Pre-Code films were usually comparatively short, but that running time often required tighter material and did not affect the impact of message films. Employees' Entrance (1933) received the following 1985 review from Jonathan Rosenbaum: "As an attack on ruthless capitalism, it goes a lot further than more recent efforts such as Wall Street, and it's amazing how much plot and character are gracefully shoehorned into 75 minutes." The film featured pre-Code megastar Warren William (later dubbed "the king of Pre-Code"), "at his magnetic worst", playing a particularly vile and heartless department store manager who, for example, terminates the jobs of two long-standing male employees, one of whom takes his own life as a result. He also threatens to fire Loretta Young's character, who pretends to be single to stay employed, unless she sleeps with him, then attempts to ruin her husband after learning she is married.

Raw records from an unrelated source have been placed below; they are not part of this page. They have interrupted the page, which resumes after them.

PP2016-00593DR3_Data3Model_Photoautotrophy (Apolinario8/UC_projeto): Tyrosine, Tryptophan, and Phenylalanine Metabolism
Organism: an organism or community that the file does not name
3 reactions and 4 genes.
The model file names no subsystems; reactions are grouped by the subsystem or pathway that their identifiers have in BiGG, VMH, KEGG or MetaCyc.

- 2-Dehydro-3-deoxy-D-arabino-heptonate 7-phosphate → 3-Dehydroquinate + Phosphate in the chloroplast. 3-dehydroquinate synthase (EC 4.2.3.4), encoded by maker_Scaffold_474-snap-gene-0.116.
- 1-(2-Carboxyphenylamino)-1-deoxy-D-ribulose 5-phosphate + H+ → C'-(3-Indolyl)-glycerol 3-phosphate + CO2 + H2O in the chloroplast. indole-3-glycerol-phosphate synthase (EC 4.1.1.48), encoded by maker_Scaffold_63-augustus-gene-0.32.
- 3-(4-Hydroxyphenyl)pyruvate + L-Glutamate → 2-Oxoglutarate + L-Tyrosine in the cytoplasm. tyrosine transaminase (EC 2.6.1.1, 2.6.1.5, 2.6.1.57), encoded by (maker_Scaffold_855-augustus-gene-0.28) or (maker_Scaffold_1084-augustus-gene-0.39).

Genes: maker_Scaffold_474-snap-gene-0.116, maker_Scaffold_63-augustus-gene-0.32, maker_Scaffold_855-augustus-gene-0.28, maker_Scaffold_1084-augustus-gene-0.39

Films that stated a position about a social issue were usually labeled either "propaganda films" or "preachment yarns". In contrast to Goldwyn and MGM's definitively Republican stance on social issue films, Warner Bros. Pictures, led by New Deal advocate Jack L. Warner, was the most prominent maker of these types of films and preferred they be called "Americanism stories". Pre-Code historian Thomas Doherty has written that two recurring elements marked the so-called preachment yarns. "The first is the exculpatory preface; the second is the Jazz Age prelude." The preface was essentially a softened version of a disclaimer that intended to calm any in the audience who disagreed with the film's message. The Jazz Age prelude was almost singularly used to cast shame on the boisterous behavior of the 1920s.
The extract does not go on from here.